Under cross-examination by Moses’ attorney, Steven Kirsch, McDaniel admitted to telling one of his ex-girlfriends that he expected to get out of prison in about seven years because of his cooperation, having already spent five years in a D.C. jail. Under questioning by Mayfield’s attorney, Veronese Holt, McDaniel admitted that Mayfield had never been thinly built with dreadlocks or plaits — that’s how a witness described one of the shooters. That description fits much better with McDaniel himself.

Defense attorneys also argue that McDaniel was too drugged to remember the details of the events. McDaniel has been using drugs since he was a teenager, selling guns and stolen cars, and he admitted to smoking Percocet and marijuana on the day of the shooting. He also admitted to lying to detectives several times after his arrest, including selling a gun to an undercover police officer after he signed his cooperation agreement.
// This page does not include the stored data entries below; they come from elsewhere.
- GTP => cGMP + PPi + H+ in the cytosol. Guanylate Cyclase, Nucleus (EC 4.6.1.1, 4.6.1.2), encoded by mrd:Mrad2831_5657 or sfd:USDA257_c59470 or myn:MyAD_17205 or rga:RGR602_CH00817 or fre:Franean1_6440 or arp:NIES39_E02730 or sok:D0B54_19505 or mmae:MMARE11_29650 or ter:Tery_3412 or myn:MyAD_04410 or oac:Oscil6304_2385 or lfs:HFV01_24045 or aba:Acid345_2395 or pbf:CFX0092_A3406 or msa:Mycsm_03915 or lss:NCTC12082_02769 or ssan:NX02_18145 or mfu:LILAB_30715 or mdr:MDOR_18880 or myn:MyAD_19735 or myn:MyAD_05550 or ccx:COCOR_04748 or same:SAMCFNEI73_pA0217 or mmic:RN08_1798 or rhl:LPU83_pLPU83d0820 or emx:FKV68_21460 or msb:LJ00_18780 or rua:D1823_16730 or mxa:MXAN_4545 or fri:FraEuI1c_6737 or oxy:HCG48_15465 or lwl:FHG68_12185 or myn:MyAD_20125 or myn:MyAD_24765 or hoh:Hoch_1901 or rlg:Rleg_1960 or labp:FJ695_14090 or bof:FQV39_14950 or rut:FIU92_14725 or oac:Oscil6304_5106 or lep:Lepto7376_3062.
- H2O + ATP => ADP + Phosphate + H+ in the cytosol. 3.6.4.9-RXN (EC 3.6.1.15, 3.6.1.3, 3.6.1.5), encoded by mana:MAMMFC1_02834 or azc:AZC_4294 or att:AMQ28_12475 or erd:G7062_04590 or aaxa:NCTC10138_00241 or bana:BARAN1_1257 or mhaz:BHR79_08540 or rub:GBA63_18945 or nga:Ngar_c22130 or mjl:Mjls_4547 or nca:Noca_3746 or myn:MyAD_20120 or mmc:Mmcs_1452 or cls:CXIVA_03470 or tbh:Tbon_13210 or mxa:MXAN_3422 or gps:C427_1952 or adn:Alide_2750 or sti:Sthe_1816 or coh:EAV92_14570 or mjl:Mjls_4550.
- PPi + APS => ATP + Sulfate in the cytosol. Sulfate Adenylyltransferase (EC 2.7.7.4), encoded by myn:MyAD_19990 or nde:NIDE0411 or maqu:Maq22A_c18930 or gak:X907_0578 or rpc:RPC_4017 or myn:MyAD_03765 or dex:HWD60_19045 or myn:MyAD_03770 or myn:MyAD_19995 or rpe:RPE_1761 or brq:CIT40_27720.
- ATP + APS <=> ADP + 3-phosphoadenylylsulfate + H+ in the cytosol. Adenylylsulfate Kinase (EC 2.7.1.25), encoded by myn:MyAD_19990 or nde:NIDE0411 or gak:X907_0578 or rpc:RPC_4017 or myn:MyAD_03765 or dex:HWD60_19045 or rpe:RPE_1761 or brq:CIT40_27720.
- 5-Amino-4-imidazolecarboxyamide + PRPP => AICAR + PPi + H+ in the cytosol. 1-(5'-Phosphoribosyl)-5-Amino-4-Imidazolecarboxamide:Pyrophosphate Phosphoribosyltransferase (EC 2.4.2.7), encoded by syf:Synpcc7942_2454 or myn:MyAD_12330.
- SAICAR <=> Fumarate + AICAR in the cytosol. 6-N-(1,2-Dicarboxyethyl)Amp Amp-Lyase (EC 4.3.2.2), encoded by myn:MyAD_23330.
- Adenylosuccinate <=> AMP + Fumarate in the cytosol. 6-N-(1,2-dicarboxyethyl)AMP AMP-lyase (EC 4.3.2.2), encoded by myn:MyAD_23330.
- 10-Formyltetrahydrofolate + AICAR <=> FAICAR + Tetrahydrofolate in the cytosol. 10-Formyltetrahydrofolate:5'-phosphoribosyl-5-amino-4- (EC 2.1.2.3), encoded by myn:MyAD_22040.
- 10-Formyltetrahydrofolate + GAR <=> H+ + Tetrahydrofolate + N-Formyl-GAR in the cytosol. Phosphoribosylglycinamide Formyltransferase (EC 2.1.2.2), encoded by spho:C3E99_10250 or emv:HQR01_02495 or myn:MyAD_04560 or mll:B1R94_03305 or myn:MyAD_22045 or myn:MyAD_21175.
- H2O + ATP + L-Glutamine + N-Formyl-GAR => 5'-Phosphoribosylformylglycinamidine + ADP + Phosphate + L-Glutamate + H+ in the cytosol. Phosphoribosylformylglycinamidine Synthase (EC 6.3.5.3), encoded by hco:LOKO_01542 or opr:Ocepr_0685 or taci:TDSAC_1210.
- ATP + 5'-Phosphoribosylformylglycinamidine <=> ADP + Phosphate + H+ + AIR in the cytosol. Phosphoribosylformylglycinamidine Cyclo-Ligase (EC 6.3.3.1), encoded by myn:MyAD_23180.
- AIR + ATP + H2CO3 => 5-phosphoribosyl-5-carboxyaminoimidazole + ADP + Phosphate + 2 H+ in the cytosol. 5-Amino-1-(5-Phospho-D-Ribosyl)Imidazole:Carbon-Dioxide Ligase (Adp-Forming) (EC 6.3.4.18), encoded by myn:MyAD_08220.
- 5'-Phosphoribosyl-4-carboxy-5-aminoimidazole + H+ <=> CO2 + AIR in the cytosol. 1-(5-Phospho-D-ribosyl)-5-amino-4-imidazolecarboxylate carboxy-lyase (EC 4.1.1.21), no gene assigned.
- FAICAR => H2O + IMP in the cytosol. IMP 1,2-hydrolase (decyclizing) (EC 2.1.2.3, 3.5.4.10), encoded by myn:MyAD_22040.
- IMP + H2O <=> Phosphate + Inosine in the cytosol. 5'-AMP nucleotidase (EC 3.1.3.5, 3.1.3.99), encoded by fpla:A4U99_16375 or bana:BARAN1_0251 or aja:AJAP_41355 or same:SAMCFNEI73_Ch3225.
- H2O + H+ + Adenosine <=> NH3 + Inosine in the cytosol. Adenosine Deaminase (EC 3.5.4.4), encoded by myn:MyAD_07835.
- H2O + Inosine <=> HYXN + beta-D-Ribofuranose in the cytosol. Inosinase (EC 3.2.2.1, 3.2.2.2), encoded by mne:D174_07585.
- HYXN + Ribose 1-phosphate => Inosine + Phosphate in the cytosol. Inosine:Phosphate Alpha-D-Ribosyltransferase (EC 2.4.2.1, 2.4.2.15), encoded by myn:MyAD_07885 or myn:MyAD_05910.
- HYXN + deoxyribose-1-phosphate => Deoxyinosine + Phosphate in the cytosol. Deoxyinosine:orthophosphate ribosyltransferase (EC 2.4.2.1, 2.4.2.4), encoded by myn:MyAD_07885.
- H2O + H+ + Deoxyadenosine <=> NH3 + Deoxyinosine in the cytosol. Deoxyadenosine Aminohydrolase (EC 3.5.4.4), encoded by myn:MyAD_07835.
- H2O + NAD + HYXN <=> NADH + H+ + XAN in the cytosol. Hypoxanthine:Nad+ Oxidoreductase (EC 1.17.1.4), encoded by god:GKZ92_08455 or myn:MyAD_10135 or sxi:SXIM_02180 or mcht:MCHIJ_32540 or myn:MyAD_10140 or myn:MyAD_10130 or amq:AMETH_3082 or mgro:FZ046_10435 or mgro:FZ046_10430.
- XAN + Ribose 1-phosphate => Xanthosine + Phosphate in the cytosol. Xanthosine:Orthophosphate Ribosyltransferase (EC 2.4.2.-, 2.4.2.1), encoded by myn:MyAD_07885 or myn:MyAD_05910.
- H2O + Xanthosine <=> D-Ribose + XAN in the cytosol. RXN0-363 (EC 3.2.2.1, 3.2.2.8), encoded by mne:D174_07585.
- H2O + NAD + XAN <=> NADH + H+ + Urate in the cytosol. Xanthine Dehydrogenase (EC 1.1.1.204, 1.17.1.4), encoded by god:GKZ92_08455 or myn:MyAD_10135 or sxi:SXIM_02180 or mcht:MCHIJ_32540 or myn:MyAD_10140 or myn:MyAD_10130 or amq:AMETH_3082 or mgro:FZ046_10435 or mgro:FZ046_10430.
- Urate + NADH + O2 + H+ => 5-Hydroxyisourate + H2O + NAD in the cytosol. Urate,Nadh:Oxygen Oxidoreductase (5-Hydroxyisourate Forming) (EC 1.14.13.113), encoded by age:AA314_04118 or myn:MyAD_24115 or kgy:EHF36_08190.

“I didn’t want to get into more trouble,” he said.

McDaniel described how he was close with Moses and Mayfield before the shooting. McDaniel said that after his mother died of a heroin overdose as a teenager, he, his then-girlfriend and their infant daughter moved in with Moses, Moses’ brother, and their mother. McDaniel said he has known Moses since he was 12 years old and calls him “brother.” He referred to Moses’ mother as “mother.”

As McDaniel testified, Moses looked straight. McDaniel said he considers Mayfield “like a brother.”

McDaniel said the three were part of the Langston Park Crew and the day before the fatal shooting, saw a member of the rival Saratoga Crew on the sidewalk.

“We planned to catch him on the next street,” McDaniel said.

McDaniel said they chased the man, jumped out of the car and grabbed his jacket. “My intention was to attack him,” McDaniel said. But then, the man pulled a gun from his waistband and fired three or four rounds into the air above them. They let the man go and he ran away.

“I was laughing,” McDaniel recalled. That’s when the three planned a “comeback,” as McDaniel called it. They agreed to drive to the 1400 block of Saratoga Avenue and start shooting “at no specific individuals.” “They shot at us, so we’re going to do the same thing,” McDaniel said.

The case in Judge Maribeth Ruffinan’s courtroom could go to a jury as early as Nov. 15.